近所の子供たちは私との会話に特に恥ずかしさを感じていないようでした。私は指差しされるか、又は“外人だ。外人だ。”、“アイ ハブ ア ペン。マイ ネーム イズ タロー”といった決まり文句を投げかけられるのみでした。名古屋は日本でも当時第4の大都市であったのですが、地下鉄など私以外に外人を見かけることはなく、何だか1988年の名古屋において私は外国の地に迷い込んだ一羽の鳥のような思いをすることもありました。今でも覚えているのですが名古屋滞在中、多くの人と会ったのですが、多くの場合、第三国の“外人”として自己紹介する以外ありませんでした。時に“私にはちゃんとした名前があるのに”と怒りを感じることもありました。しかしそこは我慢し常に笑顔で応対するように心がけました。
その時の日本滞在は約半年で、実にいろんな思い出話があります。ここでは話しきれないほどで、他の話はまた別の機会にとっておきたいと思います。ただ私の日本に対する思いは、今の私の日本そのものとの関わりも思えば充分言い伝えることができるのではないでしょうか。アメリカに戻ってからは日本人の友達を作れる程の日常会話はできるようになり、日本人の彼女もできました。そして最も重要なことは、約20年前のこの日本での生活が私の人生を変える促進剤となったということです。日本、日本文化を愛し、とりわけ、日本人には心地よい親近感を覚え、アメリカ人より親近感を感じることはしばしばです。さらに私は日本の哲学、文化、考え方に大変共感を得ました。外観上、日本はアメリカと似たところがあるでしょう。例えば日本にはマクドナルド、セブンイレブン、KFC、デニーズなどがあります。しかし一旦中に入ればその態度、サービスの違いは一目瞭然です。

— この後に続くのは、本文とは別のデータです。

Therapeutic potential of NR4A1 in cancer: Focus on metabolism
Therapeutic potential of NR4A1 in cancer: Focus on metabolism. Shan Deng, et al. Front Oncol. 2022;12:972984. PMC9424640, F7

The roles of NR4A1 in regulating T cell. In AML, the inhibition of COX2/NR4A1/CTNNB1 signaling pathway can increase the produce of CD8+ T cell to rescue anti-cancer immunity. In melanoma, β-AR agonist inhibits NR4A1 and its downstream glycolysis to mediate CD8+T cell activity.

Automatic matches of the figure's words to Homo sapiens gene names (unchecked): MT-CO2, CD34, MSC, NR4A1
# YjiR regulon

Organism: Pseudomonas syringae pv. tomato str. DC3000
Source: RegPrecise 3
Regulator type: Transcription factor
Size: 1 genes in 1 operons
Method: comparative genomics reconstruction; positions are relative to the first gene's start codon

Regulated operons:
- yjiS. Site: TACAGAT-(17)-TTCAGCA-(13)-TTCTGTA-(23)-ATCTGTA at -86 (score 16.2). Genes: yjiS (PSPTO0097): putative cytoplasmic protein of unknown function DUF1127.

Regulator family: GntR/MocR
Regulator locus tag: PSPTO0096
Regulog: YjiR - Pseudomonadaceae
MNXR103696: RE2533

Reaction: CO2 (MNXM13) + peroxynitrite (MNXM6378) = nitrosoperoxycarbonate(1-) (MNXM64792)
Mass and charge balanced.

The same reaction in each source database:
- BiGG RE2533C (RE2533): Nitrosoperoxycarbonate = CO2 CO2 + Peroxynitrite
- VMH RE2533C: Carbon dioxide + peroxynitrite => nitrosoperoxycarbonate
Crip3 (MGI:MGI:2152434)
Organism: Mus musculus
Type: Gene Ontology causal activity model

Annotated activities:
- Crip3 acts causally upstream of or within T cell proliferation [mutant phenotype: PMID 11713292]
- Crip3 has no recorded molecular function [no data found: GO_REF:0000015]
Other statements:
- Crip3 (located in cytoplasm) [direct assay: PMID 11713292]
- Crip3 (located in not nucleus) [direct assay: PMID 11713292]
A KEGG ortholog group

[Reactions catalysed]
  ATP + Adenylyl sulfate <=> ADP + 3'-Phosphoadenylyl sulfate (R00509)
  ATP + Sulfate <=> Diphosphate + Adenylyl sulfate (R00529)
  ATP + Adenylyl selenate <=> ADP + 3'-Phosphoadenylyl selenate (R04928)
  ATP + Selenate <=> Diphosphate + Adenylyl selenate (R04929)

[Pathways]
  Purine metabolism (map00230)
  Monobactam biosynthesis (map00261)
  Selenocompound metabolism (map00450)
  Sulfur metabolism (map00920)
  Metabolic pathways (map01100)
  Biosynthesis of secondary metabolites (map01110)
  Microbial metabolism in diverse environments (map01120)
  Sulfur cycle (map01320)

[Modules]
  Assimilatory sulfate reduction, plants, sulfate => H2S (M00987)

[Diseases]
  Brachyolmia (H00522)
  SEMD, Pakistani type (H00761)

[Functional classification]
  Enzymes > 2. Transferases > 2.7  Transferring phosphorus-containing groups > 2.7.1  Phosphotransferases with an alcohol group as acceptor > 2.7.1.25  adenylyl-sulfate kinase
  Enzymes > 2. Transferases > 2.7  Transferring phosphorus-containing groups > 2.7.7  Nucleotidyltransferases > 2.7.7.4  sulfate adenylyltransferase

This ortholog is 3'-phosphoadenosine 5'-phosphosulfate synthase.
KEGG ortholog K13811
Symbol: PAPSS
EC: 2.7.7.4, 2.7.1.25

[Genes in model organisms]
  Homo sapiens (human): PAPSS2, PAPSS1
  Mus musculus (house mouse): Papss1, Papss2
  Drosophila melanogaster (fruit fly): Papss
  Caenorhabditis elegans (nematode): pps-1
  Arabidopsis thaliana (thale cress): APS2, APS1, APS3, APS4
  Rattus norvegicus (rat): Papss2, Papss1
  Danio rerio (zebrafish): papss1, papss2a, papss2b
  Oryza sativa japonica (Japanese rice): 4334073, 4334932

[Cross-references]
  GO: 0004781 0004020

[References]
  Venkatachalam KV et al. Molecular cloning, expression, and characterization of human bifunctional 3'-phosphoadenosine 5'-phosphosulfate synthase and its functional domains. J Biol Chem 273:19311-20 (1998) PMID:9668121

その日本文化は日本社会のあらゆる所で浸透しており、日本の精神を理解することが私の人生のテーマのひとつでもあります。恐らく話は極論になってくるかもしれませんが、私の妻は日本人で、子供たちも家では日本語しか使いません。そしてビジネスにおいては、殆どのクライアントは日本人で、私のスタッフも日本人です。また私はレストランも経営しているのですが、レストランの主要スタッフは皆日本人です。私は100人のアメリカ人より、100人の日本人と同じ部屋にいるほうが居心地良いと感じるといっても過言ではないかもしれません。あれから20年たった今、私はどことなく外人であることを忘れ、違和感なく多くの日本人クライアント、友人、そして家族と接しています。これら私の人生のあり方そのものは決して日本またはアメリカ文化どちらか一方を、もう一方の文化に融合させるものではありません。両文化の違いを理解し、明らかにし、日本の“出る釘は打たれる”という古いことわざを払拭する上でもうまく両文化をつなぐ架け橋とするものとしたいと考えています。そしてこれが私の人生最大のテーマでもあります。今ではそのゴールに日々多少なりとも近づいてきているのではないかと感じることはありますが、これは永遠のテーマでもあり、その目標に少しでも近づけるよう日々精進しているしだいです。